The kayaker pushed up into this wilder section, paddling harder upstream, then held her position against the flow while she studied the falls ahead. Then she took off hard, attacking a white smooth flow in the lowest section, a kind of ramp through the smash, up to a terrace in the whitewater. When she reached the little flat she could rest again, in another slightly more strenuous maintenance paddle, gathering her strength for the next salmonlike climb.
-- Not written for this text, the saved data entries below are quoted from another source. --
Organism: Homo sapiens
Source: DSigDB
Evidence: PubChem bioassay activity

Targets (3):
- CYP1A2 (cytochrome P450 family 1 subfamily A member 2)
- CYP2D6 (cytochrome P450 family 2 subfamily D member 6 (gene/pseudogene)): Potency 6.3096 uM; Potency 39.8107 uM
- CYP3A4 (cytochrome P450 family 3 subfamily A member 4): Potency 2.5119 uM

Compound: (-)-Ethyl apovincaminate
# GOBP_REGULATION_OF_AMINO_ACID_METABOLIC_PROCESS

Organism: Homo sapiens
Source: MSigDB 2026.2.Hs, GO biological process

regulation of amino acid metabolic process

Members (11):
- ATP2B4 (ATPase plasma membrane Ca2+ transporting 4)
- BCKDK (branched chain keto acid dehydrogenase kinase)
- PPM1K (protein phosphatase, Mg2+/Mn2+ dependent 1K)
- CLN3 (CLN3 lysosomal/endosomal transmembrane protein, battenin)
- DAOA (D-amino acid oxidase activator)
- HNF4A (hepatocyte nuclear factor 4 alpha)
- ACMSD (aminocarboxymuconate semialdehyde decarboxylase)
- MIR21 (microRNA 21)
- GLS (glutaminase)
- NR1H4 (nuclear receptor subfamily 1 group H member 4)
- ATCAY (ATCAY kinesin light chain interacting caytaxin)

Exact source: GO:0006521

Abruptly leaving the strange refuge of that flat spot, she attacked another ramp that led up to a bigger plateau of flat black water, a pool that had an eddy in it, apparently, rolling backward and allowing her to rest in place. There was no room there to gain any speed for another leap up, so that she appeared to be stuck; but maybe she was only studying her way, or waiting for a moment of reduced flow, because all of a sudden she attacked the water with a fierce flurry of paddle strokes, and seemingly willed her craft up the next pouring ramp. Five or seven desperate seconds later she levelled out again, on a tiny little bench of a refuge that did not have a pushback eddy, judging by the intensity of her maintenance paddling there. After only a few seconds she had to try a ramp to her right or get pushed back off her perch, and so she took off and fought upstream, fists moving fast as a boxer’s, the kayak at an impossible angle, looking like a miracle – until all of sudden it was swept back down, and she had to make a quick turn and then take a wild ride, bouncing down the falls by a different and steeper route than the one she had ascended, losing in a few swift seconds the height that she had taken a minute or two’s hard labour to gain.
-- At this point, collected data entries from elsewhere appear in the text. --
Transcription factor: ZNF195 (zinc finger protein 195)
Species: Homo sapiens
Database: ChEA3 tissue library, circulatory
Content: genes co-expressed with the factor in samples of this tissue

Co-expressed genes (300):
AC104651.2, FANCM, ZNF260, AP000866.1, FBXL13, RPL9P30, HDAC1P2, ZNF737, OSGEPL1, SLC18A1, RP11-407P15.1, RBBP4P1, AC004980.9, RP11-195B21.3, RP11-278C7.1, ANKRD20A1, RP1-37E16.12, VDAC1P11, RP11-759L5.2, LIPT1, RP11-382J24.2, RPS3AP32, RPL21P134, ANKFN1, RPS7P15,
CACNG2, GYG1P3, GRM5, SYF2P2, GLRA2, ZFP1, DENND10P1, PSMD8P1, ATP5MC2P1, FDPSP8, ATP5MC2P4, ATP8A2P3, CTC-454I21.3, RP11-665C16.1, GYG1P1, RP11-29O13.1, CTD-2270N23.1, RPS3P7, AP1B1P1, INSL4, CNOT7P1, ST13P10, ANKRD20A4P, RP11-477G18.2, RP11-744K17.8,
RP11-1072C15.1, LDHBP2, YWHAZP5, BRD7P2, SRP72P2, SYCP2L, THAP9, RP11-560B16.5, PRMT8, SNX6P1, KRT18P7, H2AZP3, CLIC1P1, RP11-356M20.2, SINHCAFP1, CTD-3145H4.1, SLC6A2, SEPTIN7P1, ATP6V0E1P2, FABP5P2, POU5F1P5, RP3-467N11.2, AP000654.5, MRPL30P1, TPTE2,
OSTCP2, DUTP1, ZP2, PKD1L3, TMPRSS15, USP8P1, ZNF876P, AF196972.4, C4orf50, TRIM60P14, RP11-144O23.8, MED15P7, HNRNPA1P58, LYPLA1P3, RP11-204C16.4, RP11-456J20.1, OR7A5, GAPDHP24, HAUS1P2, GLRX3P2, CTD-2666L21.1, RP11-134K13.2, RPL7P15, SEPTIN7P5, RP11-56B16.2,
RP3-455H14.1, ST13P11, PSMD12P1, RP11-417L14.1, HDX, HNRNPA1P39, ANKRD20A2P, RPLP0P7, TPTE, SPINK5, RPS3AP14, RPS7P5, ERHP1, WSCD2, UBE2NP1, HMGB1P42, RP11-156F23.2, RP11-760D2.13, TUBBP5, AKAP17BP, CTC-512J14.5, RP5-837M10.1, RPL3P12, RP11-77G22.2, RPL7P56,
FDPSP3, RP11-84C10.1, TUBAP4, EIF4EP5, RP11-213G2.5, ABCD1P2, RP11-1166P10.6, RP11-42O15.2, RPS4XP1, ST13P5, CTC-523E23.10, RP11-449L13.2, HSPA8P7, VPS26AP1, CTB-1144G6.5, RNASEH1P2, RP11-1084J3.1, DSG4, RP11-1021N1.1, RBISP1, HMGB1P26, AD000091.3, RPL13AP17, FDPSP1, CELA3A,
KRT18P37, MED28P8, THAP12P5, OR4F17, NLRP13, SDAD1P3, VPS35P1, DPY19L2P4, SEPTIN7P4, CD46P1, AP000275.64, RP11-429P7.1, OR4F4, RP11-812E19.5, HMGN2P19, XXBAC-BPGBPG24O18.1, OR11K2P, RBMS2P1, OR4F5, AP000593.5, SEPTIN14P1, RP11-400K9.2, RP11-170L3.7, RP11-321L2.3, RP11-486M3.2,
AC011998.2, IGHV3-16, ARL2BPP6, SEPTIN14P24, MTND2P31, RP11-359P18.1, RPL23AP29, HMGB1P48, SPAG11A, OR5AZ1P, GLULP6, HNRNPA1P41, HNRNPA1P73, RP11-552J9.9, DNAJA1P1, COX6A1P3, RPS7P13, PON1, MAGOH3P, CTD-2410N18.1, AC092573.2, RP11-397E7.1, RP11-405A12.1, SDAD1P2, RP11-23E10.4,
RP11-500M8.6, RP11-1036F1.1, NANOGNB, RP1-309K20.6, TBC1D26, AC073465.1, NPM1P28, EEF1GP4, KIF4B, RPS3P6, RPL7P24, RPL23AP85, C14orf39, RP11-90E9.1, SPCS2P3, LILRP1, RBBP4P5, ALDOAP1, PPIAP19, TUBBP6, RP11-760D2.10, PAICSP3, RP11-697N18.2, RP11-651P23.2, SUMO2P20,
AC009263.2, SLC25A5P5, AC064850.4, RP11-809H16.3, TADA1, RP11-379B18.1, PSAT1P1, PSMC1P11, HNRNPDLP2, RP11-101E3.5, CYP51A1P1, PTPN2P1, RP11-142C4.4, AC108039.1, PRSS55, YTHDF2P1, OXT, UBA52P3, SLC25A5P4, RPF2P1, BCAP31P1, RP11-83M16.3, RPL7P22, GAPDHP39, RP11-333A23.1,
DSCAM, NDUFAF4P2, ATP5MGP3, TUBBP2, RP5-878I13.1, XRCC6P2, SKA2P1, RP11-85G20.1, GNG5B, RP11-477G18.1, HNRNPKP2, ST13P12, RPL9P32, GAPDHP76, HNRNPA1P32, RP11-573G6.2, SDCBPP3, RP11-170M17.2, RP11-382N13.3, RPL17P43, RPL21P71, OSTCP6, GPX6, CFL1P6, SORCS3,
EIF2S2P2, RP4-764D2.1, RP13-926M18.1, CH17-39B16.1, RP11-136I13.1, RPL21P111, RAC1P5, TWF1P1, AC073063.10, PHKA1P1, GAPDHP31, HMGN2P6, CLDN22, RPL13AP23, ACSBG2, C12orf56, RP11-447H19.1, RP11-522B15.6, RPL5P33, SUCLA2P1, NHP2P1, ATP5F1AP3, DCAF13P1, RP4-592A1.2, RP11-62H7.2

‘Wow,’ Frank said, smitten.
She was already almost down to the hissing tapestry of flat river right below him, and he felt an urge to wave to her, or stand and applaud. He restrained himself, not wanting to impose upon another athlete obviously deep in her own space. But he did whip out his cell phone and try out a GPS-oriented directory search, figuring that if she had a cell phone with a transponder in the kayak, it had to be very close to his own phone’s position. He checked his position, entered thirty metres north of that; got nothing. Same with the position twenty metres farther east.
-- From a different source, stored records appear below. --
# congenital dyserythropoietic anemia type IIIb

Organism: Homo sapiens
Source: Rat Genome Database disease ontology annotations
Evidence codes: IAGP association of genotype and phenotype

A congenital dyserythropoietic anemia characterized by macrocytic anemia, aberrant giant multinucleated erythroblasts in the bone marrow, and skull defects secondary to severe anemia with ineffective erythropoiesis and that has material basis in homozygous or compound heterozygous mutation in the RACGAP1 gene on chromosome 12q13.

Genes annotated directly (1):
- RACGAP1 (Rac GTPase activating protein 1): IAGP from ClinVar; IAGP from OMIM; IAGP from ClinVar PMID:36200420

Identifier: DOID:0051001
Synonyms: CDAN3B; CDA type IIIb; congenital dyserythropoietic anemia type IIIb, autosomal recessive
Parent terms: is a autosomal recessive disease; is a congenital dyserythropoietic anemia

‘Ah well,’ he said, and stood to go. It was sunset now, and the smooth stretches of the river had turned a pale orange. Time to go home and try to fall asleep.
‘In search of kayaker gal, seen going upstream at Great Falls. Great ride, I love you, please respond.’
He would not send that in to the free papers, but only spoke it as a kind of prayer to the sunset. Down below the kayaker was turning to start upstream again.
It could be said that science is boring, or even that science wants to be boring, in that it wants to be beyond all dispute. It wants to understand the phenomena of the world in ways that everyone can agree on and share; it wants to make assertions from a position that is not any particular subject’s position, assertions that if tested for accuracy by any sentient being would cause that being to agree with the assertions. Complete agreement; the world put under a description – stated that way, it begins to sound interesting.
And indeed it is. Nothing human is boring. Nevertheless, the minute details of the everyday grind involved in any particular bit of scientific practice can be tedious even to the practitioners. A lot of it, as with most work in this world, involves wasted time, false leads, dead ends, faulty equipment, dubious techniques, bad data, and a huge amount of detail work. Only when it is written up in a paper does it tell a tale of things going right, step by step, in meticulous and replicable detail, like a proof in Euclid. That stage is a highly artificial result of a long process of grinding.
In the case of Leo and his lab, and the matter of the new targeted non-viral delivery system from Maryland, several hundred hours of human labour, and many more of computer time, were devoted to an attempted repetition of an experiment described in the crucial paper, ‘In Vivo Insertion of cDNA 1568rr Into CBA/H, BALB/c, and C57BL/6 Mice’.